Paper detail

Imaging Dynamic Microtubules and Associated Proteins by Simultaneous Interference-Reflection and Total-Internal-Reflection-Fluorescence Microscopy

Several techniques have been employed for the direct visualization of cytoskeletal filaments and their associated proteins. Total-internal-reflection-fluorescence (TIRF) microscopy has a high signal-to-background ratio, but it suffers from photobleaching and photodamage of the fluorescent proteins. Label-free techniques such as interference reflection microscopy (IRM) and interference scattering microscopy (iSCAT) circumvent the problem of photobleaching but cannot readily visualize single molecules. Here, we present a protocol for combining IRM with a commercial TIRF microscope for the simultaneous imaging of microtubule-associated proteins (MAPs) and dynamic microtubules in vitro. Our protocol allows for high-speed observation of MAPs interacting with dynamic microtubules.

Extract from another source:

Source: Rummagene, which extracts columns of genes from supplementary tables. Genes are given as human symbols even where the study used another organism, and not in the table's order.
Column: 13258_2022_1272_MOESM2_ESM.xlsx-Sheet1-Unnamed_3
Caption: Supplementary file2 Significant down-regulated probes identified by mRNA expression profiling (≥2.0 fold change, P < 0.05) (XLSX 225 KB)
Genes (1814): AAK1 ABAT ABCA2 ABCB1 ABCB4 ABCC3 ABHD2 ABHD6 ABI3 ABLIM1 ABLIM2 ABLIM3 ABR ABTB1 ABTB3 ACADSB ACOT4 ACOX1 ACP5 ACRBP ACSBG1 ACSL4 ACSL5 ACSL6 ACTRT2 ACVR1 ACVR1C ADA2 ADAM19 ADAM8 ADAMTS10 ADAMTSL4 ADAP1 ADAP2 ADARB1 ADCY7 ADCY9 ADGRE2 ADGRE3 ADGRE5 ADGRG1 ADGRG5 ADHFE1 ADORA3 ADRB2 ADTRP AEBP1 AFAP1 AFF3 AGBL2 AGER AGO1 AGO4 AGPAT4 AHNAK AIF1 AK5 AK9 AKAP12 AKAP13 AKAP7 AKNA AKT3 ALDH1A1 ALG13 ALOX12 AMBN AMDHD1 AMIGO1 AMIGO2 AMN1 AMOT AMPD2 AMY1B AMY1C ANK3 ANKAR ANKH ANKRD44 ANKRD55 ANO9 ANTXR2 ANXA2R AOAH AP1M2 APBA2 APBB1 APBB1IP APOBEC3G APOBR APOL1 APOL2 APOL3 APOL4 APOL6 AQP10 AQP9 ARAP1 ARAP3 ARFIP1 ARHGAP15 ARHGAP25 ARHGAP26 ARHGAP27 ARHGAP6 ARHGAP9 ARHGEF10L ARHGEF18 ARHGEF3 ARHGEF4 ARHGEF6 ARL15 ARL4C ARL4D ARMCX2 ARMCX4 ARRB1 ARRB2 ARRDC2 ARRDC5 ASB1 ASCL2 ASGR1 ASGR2 ASXL2 ATF7IP2 ATG7 ATG9B ATM ATP10A ATP2B1 ATP2B4 ATP6V0E2 ATP7A ATRIP ATXN7 ATXN7L1 AXIN2 AZIN2 B3GALT4 B3GAT1 BACH1 BACH2 BAIAP2 BANK1 BANP BAZ2B BBS2 BCAS4 BCL11B BCL2 BCL9L BEND2 BEST1 BICDL1 BICRAL BIN1 BIN2 BLK BLOC1S4 BMAL1 BMP2K BOD1L1 BOK BPTF BRWD3 BTBD9 BTN1A1 BTN2A2 BTN3A1 BTN3A2 BTNL8 C10orf105 C10orf143 C11orf21 C12orf42 C14orf132 C16orf54 C17orf67 C1RL C3orf18 C5AR2 C5orf63 CA13 CA5A CA5B CA6 CAB39 CACNA1A CACNA1H CACNA1I CACNA2D2 CACNA2D3 CACNA2D4 CACNB4 CACNG7 CALCOCO1 CALHM2 CALHM6 CAMK1 CAMK1D CAMK2D CAMK2G CAMK2N1 CAMK4 CAMTA1 CAPN5 CARD11 CARD16 CARD8 CARD9 CARF CARNS1 CASK CASP1 CASP4 CASP5 CASP8 CASS4 CASTOR1 CATSPER1 CAVIN2 CBFA2T3 CBL CBLB CBR3 CBX7 CCDC102B CCDC146 CCDC158 CCDC170 CCDC191 CCDC30 CCDC69 CCDC88B CCDC92 CCDC9B CCL28 CCL5 CCM2 CCN3 CCNG2 CCNJL CCNY CCR1 CCR3 CCR4 CCR5 CCR6 CCR7 CCR9 CCSER2 CD101 CD14 CD160 CD163 CD19 CD1A CD2 CD200R1 CD22 CD226 CD244 CD247 CD248 CD27 CD28 CD300A CD300LB CD300LF CD302 CD33 CD36 CD3D CD3E CD3G CD4 CD40LG CD5 CD52 CD6 CD68 CD7 CD72 CD79B CD84 CD8A CD8B CD8B2 CD93 CD96 CD99 CDC14A CDC42EP1 CDC42SE1 CDC42SE2 CDC50B CDH23 CDHR3 CDIP1 CDK19 CDK20 CDKL1 CELA1 CELSR1 CEMIP2 CEP68 CERS4 CFAP161 CFAP97D2 CFD CFH CFHR3 CHFR CHI3L2 CHKB CHMP7 CHN2 CHST13 CHURC1 CIITA CIMAP1B CISH CLDN5 CLEC10A CLEC12B CLEC17A CLEC18B CLEC1A CLEC1B CLEC2B CLEC2D CLEC4A CLEC7A CLEC9A CLIC3 CLIP2 CLIP4 CLMN CLRN1 CMKLR1 CMTM2 CMTM3 CNPY4 CNR2 CNTNAP2 CNTNAP3 COL13A1 COL18A1 COL19A1 COL6A2 COL8A2 COLGALT2 COLQ CORO1B COTL1 COX19 CPAMD8 CPPED1 CPQ CPVL CR1 CR2 CREB5 CREBBP CREBL2 CREBRF CRIP1 CRIP2 CRIP3 CROCC2 CROT CRTAM CRTC1 CRTC3 CRYBG1 CRYGN CRYGS CRYZ CSF1R CSF2RA CSF3R CSN2 CST3 CST5 CTBP2 CTBS CTC1 CTDSP2 CTLA4 CTNND1 CTRL CTSB CTSC CTSS CTSW CUEDC1 CUL3 CUZD1 CX3CR1 CXCL5 CXCR1 CXCR2 CXCR3 CXCR5 CXCR6 CXorf65 CYB561D1 CYB561D2 CYB5B CYBRD1 CYP27A1 CYP2B6 CYP2D6 CYP2U1 CYP4V2 CYRIA CYSLTR1 CYSLTR2 CYTH4 DAB2 DAPK1 DBT DCANP1 DCHS1 DDTL DDX17 DDX60 DDX60L DEF6 DENND10 DENND11 DENND1C DENND5A DGAT2 DGKA DGKQ DGLUCY DHRS12 DHRS3 DHX58 DICER1 DIP2B DIS3L2 DISC1 DISP1 DKK3 DLEC1 DLG3 DLL1 DMRTC1 DMXL2 DNAAF9 DNAI2 DNAJB6 DNM3 DOCK10 DOCK11 DOCK5 DOCK8 DOCK9 DOK2 DOK5 DOK7 DORIP1 DPEP2 DPP4 DPYD DRC11 DRC2 DSC1 DSC2 DTHD1 DTX3L DUSP18 DUSP6 DYRK2 EBF1 ECHDC2 ECRG4 EDAR EEIG1 EEPD1 EFHC2 EFHD2 EGF ELF4 ELL3 EMILIN2 ENGASE ENHO ENKUR ENPP5 EOMES EPB41 EPB41L3 EPHA4 EPHB1 EPHB2 EPHB6 EPHX2 EPHX4 ERBB2 ERCC6L2 ERI1 ERP27 ESYT1 ETFBKMT ETNK2 ETS1 ETV7 EVA1C EVI2A EVL EXOC6B EZH1 EZHIP F13A1 F2R F2RL1 F5 FAM110A FAM110C FAM117B FAM169A FAM241B FAM53B FAM78A FAM81B FANK1 FASLG FBLN2 FBLN7 FBXL13 FBXL16 FBXL17 FBXL5 FBXO2 FBXO25 FBXO44 FCER1A FCGBP FCGR2A FCGR2B FCGR2C FCGR3A FCGRT FCHO1 FCHO2 FCMR FCRL1 FCRL2 FCRL3 FCRL6 FCRLA FEZ2 FFAR2 FGD2 FGD3 FGD6 FGFBP2 FGL2 FGR FHIP2B FIGNL2 FLI1 FLT3LG FLVCR2 FMO4 FMO5 FMR1 FNBP1 FNDC11 FOXO1 FOXO4 FPGT-TNNI3K FPR1 FPR2 FRY FXYD5 FYB1 FYCO1 FYN GAA GAB3 GABBR1 GALM GALNT11 GAPT GAREM2 GARRE1 GAS2L1 GASK1B GATA2 GATA3 GATAD2B GBGT1 GBP1 GBP2 GBP3 GBP4 GBP5 GDPD5 GFRA2 GIMAP1 GIMAP2 GIMAP4 GIMAP5 GIMAP6 GIMAP7 GIMAP8 GIT2 GK GLI1 GLIPR1 GLIPR1L2 GLIPR2 GLT1D1 GMIP GNAQ GNAZ GNB5 GNG10 GNG11 GNGT2 GNLY GOLGA7B GP1BB GP6 GP9 GPA33 GPAT2 GPBAR1 GPR155 GPR162 GPR171 GPR174 GPR18 GPR20 GPR65 GPR68 GPRASP1 GRAMD1C GRAP GRAP2 GRIP2 GRK3 GRK5 GSAP GSDMB GTF2IRD2B GUCY1A1 GUCY1B1 GZMA GZMB GZMH GZMK H2AC6 HACD4 HAL HAPLN3 HAPSTR1 HAVCR2 HCAR3 HCK HDAC7 HDC HEATR5A HEATR9 HECW2 HEG1 HELB HELZ2 HEMK1 HEMK2 HERC4 HEXD HGD HIVEP2 HIVEP3 HKDC1 HLA-A HLA-DMA HLA-DMB HLA-DOA HLA-DPA1 HLA-DPB1 HLA-DQA1 HLA-DQB1 HLA-DRA HLA-DRB1 HLA-DRB4 HLF HNMT HOPX HORMAD1 HOXB2 HPCAL4 HPGD HPS1 HPSE HSD17B11 HSD17B3 HSF5 HSPA1L HSPA6 HTR7 HVCN1 ICOS IDO1 IDO2 IDS IFFO1 IFIT1 IFIT2 IFIT3 IFIT5 IFITM1 IFITM2 IFITM3 IFNL1 IGF2R IGIP IGSF22 IGSF23 IGSF6 IGSF9B IKBKB IKZF2 IL10RA IL12RB1 IL12RB2 IL13RA1 IL15 IL16 IL17RA IL18BP IL1RAP IL23R IL27RA IL2RB IL2RG IL32 IL4 IL4R IL7 IL7R INPP4B INPP5D IPCEF1 IPMK IQCN IQGAP1 IQSEC2 IRAG1 IRAG2 IRF8 IRF9 ISM1 ITGA10 ITGA5 ITGA6 ITGAL ITGAX ITGB2 ITGB3 ITIH1 ITK ITLN1 ITM2B ITPK1 ITPKB ITPR2 ITPRIPL2 JAK1 JAK3 JAKMIP1 JAKMIP2 JAML JHY JMJD1C KALRN KANK3 KAT14 KCNA3 KCNA6 KCNE3 KCNH8 KCNJ2 KCNK6 KCTD12 KCTD19 KDM4C KDM5A KIAA0319 KIAA0513 KIAA1328 KIAA1671 KIDINS220 KIF5C KIR2DL4 KIR2DL5A KIR2DS2 KIR2DS4 KIR3DL1 KIR3DL2 KLF12 KLF13 KLF2 KLF3 KLF8 KLHDC1 KLHDC4 KLHDC7B KLHL14 KLHL29 KLHL3 KLHL34 KLHL35 KLRB1 KLRC1 KLRC3 KLRC4 KLRD1 KLRF1 KLRG1 KLRK1 KMO KPNA5 KRABD5 KRT23 KRT26 KRT72 KRT74 KRTAP2-3 KSR1 LAG3 LAMP2 LAT LBH LCK LDLRAD4 LDOC1 LEAP2 LEF1 LEPROTL1 LFNG LGALS2 LGALS9 LGALS9B LGR6 LILRA1 LILRA2 LILRA6 LILRB1 LILRB2 LILRB3 LIM2 LIMA1 LIMD2 LIMK2 LIMS2 LINGO2 LINS1 LIPC LITAF LLGL2 LMO2 LOC112267881 LOC400499 LOC728392 LOC728743 LPA LPAR5 LPAR6 LPIN2 LPP LPXN LRFN1 LRFN3 LRP1 LRRC25 LRRC27 LRRC36 LRRK2 LRRN3 LSMEM1 LST1 LTB LTBP3 LTBR LY86 LY9 LYG1 LYN LYPD2 LYSMD2 LYST MAD1L1 MAK MAL MAML2 MAML3 MAN1B1 MAN1C1 MAN2B2 MAP2K4 MAP3K1 MAP3K12 MAP3K14 MAP3K5 MAP3K7CL MAP4K4 MAPRE2 MARCHF1 MARCO MATK MBD5 MBOAT7 MBP MCF2L MCOLN2 MCPH1 MCTP1 MCTP2 MCUB MEAF6 MECP2 MEGF6 MEGF9 METTL25 MFAP3L MFNG MFSD6L MFSD8 MICAL2 MICU3 MKNK1 MLH3 MLKL MMD MME MMP23B MMP25 MNDA MOB3A MOB3B MORN3 MOSMO MOV10 MPEG1 MPIG6B MPL MPPE1 MPRIP MPZL1 MPZL2 MPZL3 MRAS MRFAP1L1 MRNIP MS4A1 MS4A14 MS4A2 MS4A6A MS4A7 MSANTD2 MSL1 MSN MTMR11 MTRF1 MTSS1 MUC22 MX1 MX2 MXD1 MYBL1 MYBPC3 MYCL MYD88 MYLK MYLK4 MYO15B MYO1E MYO1F MYO3A MYO7B MYOF MYOM1 NAAA NACC2 NAGA NAIP NAMPT NAP1L3 NAPSA NBEAL2 NBPF14 NBPF15 NCALD NCAM1 NCF2 NCK2 NCOA1 NCOA4 NCR1 NCR3 NDE1 NDRG2 NECAB2 NEDD9 NEFH NEFL NEK7 NELL2 NEURL1 NEXN NFAM1 NFATC1 NFATC2 NFATC3 NFE2 NHS NIBAN1 NIBAN3 NIN NINJ2 NKG7 NLRC3 NLRP1 NMI NMNAT1 NMT2 NMUR1 NOD1 NOD2 NOG NOL4L NOSIP NOTCH1 NOTCH2 NOTCH2NLB NOTCH4 NOXA1 NPEPL1 NR3C2 NRG1 NRGN NSG1 NSUN7 NT5E NTN5 NUAK2 NUB1 NUDT7 NUMB OASL OBSCN OCM2 OGFRL1 OLIG1 OPRL1 OR4D11 OR52I2 OR5A1 OSGEPL1 OTX1 OXER1 P2RY10 P2RY12 P2RY13 P2RY14 PABIR3 PACS1 PACSIN2 PADI2 PAFAH2 PAG1 PALLD PARG PARP10 PARP11 PARP12 PARP15 PARP8 PARP9 PARVG PATJ PATL2 PAX5 PBX2 PBX4 PCDH9 PCED1B PCGF5 PCP2 PCSK5 PDE3B PDE4DIP PDE5A PDE6B PDGFA PDK4 PDLIM5 PDZD4 PDZK1IP1 PECAM1 PELI2 PF4 PGGHG PGM2L1 PHC1 PHF11 PHF21A PHF23 PHOSPHO1 PI16 PI3 PID1 PIGX PIK3AP1 PIK3C2B PIK3CD PIK3IP1 PIK3R5 PIK3R6 PILRA PIP4K2A PITPNC1 PITPNM2 PJA1 PKIA PKN2 PLA2G7 PLAAT1 PLAAT4 PLAG1 PLCB2 PLCG1 PLCXD2 PLD2 PLEKHA1 PLEKHB1 PLEKHF1 PLEKHG1 PLEKHG3 PLEKHG4 PLEKHO1 PLGLB1 PLPP6 PLPPR2 PLXDC1 PLXDC2 PLXNA4 PLXNB2 PM20D1 PNMA6E PNPLA4 POPDC2 POU2F2 POU6F1 PPARD PPBP PPCDC PPIL4 PPM1F PPM1K PPP1R13B PPP1R18 PPP1R21 PPP1R3B PPP1R9B PPP2R2B PPP2R2D PPP2R5C PPP4R1 PRAG1 PRDM2 PRDM8 PREX1 PRF1 PRKACB PRKAG2 PRKAR2B PRKCA PRKCB PRKCE PRKCH PRKCQ PRKX PRMT2 PROCR PROK2 PRR5 PRR5L PRRT2 PRUNE1 PTAFR PTCH1 PTCRA PTEN PTGDR PTGDR2 PTGDS PTGIR PTGS1 PTK2 PTPN13 PTPN6 PTPRC PTPRJ PTPRN2 PTPRO PVRIG PXMP4 PXN PYDC1 PYGM PYHIN1 QTMAN R3HDM4 RAB11FIP4 RAB27B RAB29 RAB37 RABGAP1L RAP1GAP2 RAP2B RAPGEF1 RARA RASA3 RASA4 RASGRF2 RASGRP1 RASGRP2 RASGRP4 RASSF1 RASSF2 RASSF3 RBL2 RBM43 RBM47 RBP7 RCBTB2 REELD1 REG4 RELL2 REM2 RER1 RERE RESF1 RETREG1 RFTN1 RFX1 RGS10 RGS18 RGS2 RGS3 RHOBTB1 RIC3 RICTOR RIGI RIMKLB RIN2 RIN3 RIPK1 RIPK3 RIPOR2 RMDN2 RMP64 RNASE6 RNASET2 RNF111 RNF112 RNF13 RNF130 RNF151 RNF175 RNF213 RNF214 RORC RPGRIP1 RPS6KA1 RPS6KA3 RPS6KA5 RRAS2 RSPH3 RSRP1 RTKN2 RTL6 RTN1 RTN4R RTP4 RUBCNL RXRA S100Z S1PR1 S1PR4 S1PR5 SALL2 SAMD3 SAMD4A SAMTOR SAP18 SAP25 SAP30L SARM1 SATB1 SBK1 SCARF1 SCART1 SCGB1C2 SCIMP SCLT1 SCML4 SCO2 SEC14L1 SECTM1 SELL SELP SELPLG SEMA3C SEMA4D SEMA4F SEPTIN1 SEPTIN9 SERINC5 SERP2 SERPINA1 SERPINA2 SERPINB9 SERPINF1 SETD1B SETX SFI1 SFTPD SGPL1 SH2B3 SH2D1A SH2D1B SH2D2A SH2D3C SH3BGRL2 SH3BP2 SH3TC2 SHISA5 SHISAL2A SHTN1 SIDT1 SIDT2 SIGIRR SIGLEC1 SIGLEC10 SIGLEC6 SIGLEC7 SIGLEC9 SIPA1 SIRPA SIRPB1 SIRPB2 SIRPD SIRPG SIRT4 SIT1 SKAP1 SKAP2 SLA2 SLAIN2 SLAMF1 SLAMF6 SLAMF8 SLC11A1 SLC12A6 SLC12A9 SLC15A4 SLC16A5 SLC18B1 SLC1A7 SLC24A4 SLC25A37 SLC27A1 SLC27A3 SLC2A9 SLC35E3 SLC35G5 SLC37A2 SLC3A1 SLC43A2 SLC44A2 SLC45A3 SLC45A4 SLC46A2 SLC46A3 SLC49A3 SLC4A10 SLC4A3 SLC4A5 SLC4A7 SLC6A12 SLC6A16 SLC6A4 SLC6A6 SLC7A6 SLC7A7 SLC8A1 SLC9A7 SLC9A9 SLCO3A1 SLCO4C1 SLFN11 SLFN12 SMAD3 SMAGP SMAP2 SMCHD1 SMIM5 SMKR1 SNAI3 SNAP23 SNN SNPH SNRK SNTB2 SNX10 SNX20 SNX21 SORL1 SOX13 SOX8 SP100 SP110 SP140 SP140L SPATA13 SPATA6 SPDYE5 SPEF2 SPG11 SPG7 SPI1 SPIB SPIN3 SPOCD1 SPOCK2 SPON1 SPON2 SPRY3 SPX SRMS SRPK2 SSBP2 SSH2 ST3GAL4 ST6GALNAC2 ST6GALNAC3 ST8SIA1 ST8SIA4 STAB1 STAMBPL1 STAT2 STAT4 STAT5A STAT5B STEAP4 STIM2 STK10 STK40 STMN3 STMN4 STN1 STON1 STRN STXBP4 STXBP5 SUFU SULF2 SULT1B1 SUN1 SUSD1 SUSD4 SUSD6 SYCP2 SYK SYNPO SYNRG SYT11 SYT17 SYTL2 SYTL3 TANGO6 TAOK3 TAP2 TARP TASOR TBC1D1 TBC1D10A TBC1D10C TBC1D19 TBC1D31 TBC1D4 TBCD TBCK TBL1X TBX19 TBX21 TBXA2R TBXAS1 TC2N TCEA3 TCF7 TCL1A TDP2 TECPR1 TEKTIP1 TENM3 TENT4B TEP1 TET2 TFEC TGFBI TGFBR2 TGFBR3 THEM4 THEMIS THEMIS2 TIAM1 TIAM2 TIGD3 TIGD7 TIGIT TK2 TKTL1 TLE2 TLE4 TLE5 TLR1 TLR10 TLR2 TLR4 TLR6 TLR7 TLR8 TM4SF19 TM6SF1 TMC6 TMC8 TMCC1 TMEM106A TMEM116 TMEM121B TMEM131L TMEM154 TMEM156 TMEM164 TMEM191C TMEM204 TMEM229B TMEM235 TMEM273 TMEM40 TMEM45B TMEM71 TMIE TMIGD2 TMPRSS13 TNFAIP2 TNFRSF10B TNFRSF10C TNFRSF13C TNFRSF14 TNFRSF1A TNFRSF1B TNFRSF25 TNFRSF8 TNFSF10 TNFSF12 TNFSF13B TNFSF4 TNFSF8 TNIK TNK2 TNNC2 TNRC6B TNRC6C TOM1L2 TPK1 TPM2 TPPP3 TRABD2A TRAF1 TRAF3IP3 TRAF5 TRANK1 TRAPPC8 TRAT1 TREM1 TREML1 TREML4 TRERF1 TRIM14 TRIM22 TRIM32 TRIM34 TRIM46 TRIM49 TRIM62 TRIM66 TRIM7 TRIOBP TRMT13 TRPC1 TRPM6 TRPS1 TSEN34 TSHZ2 TSHZ3 TSPAN14 TSPAN16 TSPAN18 TSPAN32 TSPAN9 TTC16 TTC24 TTC33 TTC34 TTC39B TTC39C TTYH2 TUBA8 TUBB1 TULP4 TXK TXNIP TYROBP TYSND1 UBA7 UBAC2 UBAP1L UBASH3A UBE3B UBQLNL UBR2 UCP2 UGT1A6 ULK2 UNC13D UNC5CL UPK3B USP15 USP25 USP32 USP45 USP9X UST UTP25 UTRN UVRAG VAPA VASH1 VCAN VCPIP1 VENTX VIL1 VIPR1 VIT VMP1 VNN2 VPREB3 VPS8 VSIG1 VSIG8 VSIR VWF WASF3 WBP1L WDFY2 WDFY3 WDFY4 WDR45 WDR86 WIPF1 WLS WNT3 WWC3 XAF1 XCL1 XPO6 YIPF4 YPEL1 YPEL3 ZAP70 ZBTB16 ZBTB18 ZBTB25 ZBTB4 ZBTB40 ZBTB41 ZBTB9 ZC3H12D ZC3H13 ZC3H6 ZCCHC14 ZCCHC18 ZCWPW1 ZDHHC8 ZEB2 ZFP2 ZFP3 ZFP30 ZFP36L1 ZFP69 ZFP82 ZFP90 ZFYVE28 ZGLP1 ZIK1 ZKSCAN4 ZMAT1 ZMAT4 ZMIZ2 ZMYM1 ZNF107 ZNF138 ZNF14 ZNF148 ZNF154 ZNF160 ZNF169 ZNF177 ZNF181 ZNF185 ZNF200 ZNF224 ZNF23 ZNF234 ZNF235 ZNF239 ZNF25 ZNF253 ZNF266 ZNF268 ZNF284 ZNF286A ZNF30 ZNF333 ZNF345 ZNF347 ZNF350 ZNF354C ZNF37A ZNF383 ZNF385A ZNF407 ZNF430 ZNF438 ZNF439 ZNF441 ZNF445 ZNF469 ZNF470 ZNF483 ZNF502 ZNF506 ZNF528 ZNF540 ZNF541 ZNF546 ZNF549 ZNF550 ZNF559 ZNF563 ZNF566 ZNF568 ZNF570 ZNF573 ZNF577 ZNF589 ZNF600 ZNF605 ZNF609 ZNF623 ZNF641 ZNF66 ZNF671 ZNF674 ZNF677 ZNF678 ZNF682 ZNF699 ZNF701 ZNF703 ZNF71 ZNF710 ZNF721 ZNF750 ZNF783 ZNF790 ZNF792 ZNF793 ZNF831 ZNF836 ZNF846 ZNF853 ZNF862 ZNF875 ZNF879 ZNF880 ZNF91 ZSCAN18 ZSWIM5 ZSWIM6 ZSWIM7 ZXDA ZZEF1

This improves on existing two-color TIRF setups by eliminating both the need for microtubule labeling and the need for several additional optical components, such as a second excitation laser. We image both channels on the same camera chip to avoid image-registration and frame-synchronization problems. We demonstrate our setup by visualizing single kinesin molecules walking on dynamic microtubules.